“You’ve hit the nail fair on the head,” replied the sailor, with a look of surprise.

“Well, now, that is most remarkable,” said Robin, “for I was born on board of that very ship.”

“You don’t mean it,” said Johnson, looking eagerly at our hero. “Was you really the babby as was born to that poor miserable sea-sick gentleman, Mr Wright—you’ll excuse my sayin’ so—in the middle of a thunder-clap an’ a flash o’ lightnin’ as would have split our main-mast an’ sent us to the bottom, along wi’ the ship, if it hadn’t bin for the noo lightnin’ conductor that Mr Harris, the inventor, indooced our skipper to put up!”

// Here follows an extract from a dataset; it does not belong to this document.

Paper: PMC5364369
Gene lists read by software from the paper's tables and supplementary files (Rummagene). Names were converted to human gene symbols, whatever the organism studied; row order is not kept.

Column: mmc2.xlsx-S1_all_identified-T_Gene_names
Caption: between both samples. After removal of potential contaminants, 874 proteins were quantified in total (**Table S1**)  Table S1. List of Proteins Identified by Mass Spectrometry in PR Interactome, Related to Figure 5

“Yes, I am that very baby,” said Robin, “and although, of course, I remember nothing about the thunder and lightning, or anything else. My father and mother have often told me all about it, and the wonderful deliverance which God mercifully sent when all hope had been given up. And many a time did they speak of you, Johnson, as a right good fellow and a splendid cook.”

“Much obleedged to ’em,” said Johnson, “an’ are they both alive?”

“They were both alive and well when I left England.”

“Come now, this is pleasant, to meet an old shipmate in such pecooliar circumstances,” said the sailor, extending his hand, which Robin shook warmly; “quite as good as a play, ain’t it?”

“Ay,” observed Jim Slagg, who with the others had witnessed this meeting with deep interest, “an’ the babby has kep’ the lighten’ goin’ ever since, though he’s dropped the thunder, for he’s an electrician no less—a manufacturer of lightnin’ an’ a director of it too.”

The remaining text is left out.